I try to make my blog practical: tips for finding Europe’s best gelato,  a list of all the little things I pack along on every trip to Europe, advice for planning an itinerary in Iceland, an attempt to decode Spain’s tapas culture,  a vicarious stroll through Palermo’s street food scene, tips on enjoying the thermal bathing culture in Hungary and in Iceland, and lots more.

But I also like to keep things fun. A good traveler has to maintain their sense of humor, whether it’s the time I found myself embroiled in a small-town gelateria war, or my run-in with a particularly surly ticket-taker at The Last Supper in Milan, or the time I went on two different Sound of Music tours in Salzburg, back to back — for work, I should stress — even though I am not a fan of the movie. (While this post is a personal favorite of mine, serious SoM fans were not amused…)

Speaking of laughing at my own misfortune, my “Jams are Fun” series — inspired by the travel motto of my wife’s Great-Great-Aunt Mildred, who believed things really get good when a trip goes sideways — includes an account of the time I was stuck on a cruise ship during a hellacious storm on the North Sea, and the time I very nearly ran out of gas on Scotland’s desolate north coast.

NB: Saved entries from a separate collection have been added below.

# Human papillomavirus type 69 E6

Organism: Homo sapiens
Source: Enrichr library Virus-Host PPI P-HIPSTer 2020
Set type: human proteins that interact, or are predicted to interact, with a virus or viral protein
Resource: http://phipster.org/

Genes (13):
- GRB2 (growth factor receptor bound protein 2)
- YWHAQ (tyrosine 3-monooxygenase/tryptophan 5-monooxygenase activation protein theta)
- STAT1 (signal transducer and activator of transcription 1)
- YWHAG (tyrosine 3-monooxygenase/tryptophan 5-monooxygenase activation protein gamma)
- STAT3 (signal transducer and activator of transcription 3)
- SRC (SRC proto-oncogene, non-receptor tyrosine kinase)
- YWHAZ (tyrosine 3-monooxygenase/tryptophan 5-monooxygenase activation protein zeta)
- BAG3 (BAG cochaperone 3)
- ESR1 (estrogen receptor 1)
- SFN (stratifin)
- YWHAE (tyrosine 3-monooxygenase/tryptophan 5-monooxygenase activation protein epsilon)
- YWHAB (tyrosine 3-monooxygenase/tryptophan 5-monooxygenase activation protein beta)
- YWHAH (tyrosine 3-monooxygenase/tryptophan 5-monooxygenase activation protein eta)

My favorite cities in Europe are BudapestSarajevo, and Ljubljana. I love pretty much everything about Slovenia, from its glorious scenery, to its great foodie scene, to its wonderful people.

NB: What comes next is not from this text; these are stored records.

abnormal eyelid fusion
Mus musculus, Mouse Genome Informatics, Mammalian Phenotype annotations of single-gene genotypes

anomaly in the process by which the upper and lower eyelids are joined during development

Identifier: MP:0009263
Synonyms: abnormal blephara fusion; abnormal blepharon fusion; abnormal eye lid fusion; abnormal palpebra fusion; abnormal palpenrae fusion
Parent terms: is a abnormal eyelid development
Child terms with annotated genes: failure of eyelid fusion (21); delayed eyelid fusion (4)

Genes whose perturbation gives this phenotype (8):
- Axin2 (axin 2): Axin2<tm1b(KOMP)Wtsi>/Axin2<tm1b(KOMP)Wtsi>
- Bcl11b (B cell leukemia/lymphoma 11B): Bcl11b<tm1.1(KOMP)Vlcg>/Bcl11b<tm1.1(KOMP)Vlcg>
- lg (lid gap): lg/lg PMID:4865553
- Map3k1 (mitogen-activated protein kinase kinase kinase 1): Map3k1<tm1Yxia>/Map3k1<tm1Yxia> PMID:12941696
- Osr2 (odd-skipped related 2): Osr2<tm3(Osr1)Jian>/Osr2<tm3(Osr1)Jian> PMID:19389375
- Sfn (stratifin): Sfn<Er>/Sfn<Er> PMID:6374282
- Tmem209 (transmembrane protein 209): Tmem209<em1(IMPC)Tcp>/Tmem209<em1(IMPC)Tcp>
- Ubn2 (ubinuclein 2): Ubn2<em1(IMPC)Tcp>/Ubn2<em1(IMPC)Tcp>

Further genes annotated to more specific terms (23):
Nectin1, Apaf1, Nfib, Igf2, Limk2, Alx3, Axd, Pax6, Ppp1r13l, Luzp1, Alx4, Sec24b, Jun, Dsc1, Tcf7l1, Lrp6, Egfr, Vangl2, Tgfa, Adam17, Tbx10, Myo10, Porcn
Relations of Homo sapiens ZNF80 in MSigDB transcription factor motif sets, through Pathway Commons

ZNF80 has its expression controlled by TCF3.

A more recent favorite is Iceland, where I spent a few weeks working on our brand-new Rick Steves’ Iceland guidebook (co-authored by Ian Watson) — which, since it came out in March, has become the bestselling guidebook in North America. Iceland is extremely (and deservedly) popular — my Top Ten Budget Tips for Iceland is my most-viewed post of all time.

Writing new guidebooks is challenging but gratifying work. Since I started this blog, I’ve also worked on our new books on ScotlandBerlin, and (coming in 2019) Sicily, plus updating our guidebooks everywhere from the Greek Islands to Wales to Croatia’s Dalmatian Coast to Oslo.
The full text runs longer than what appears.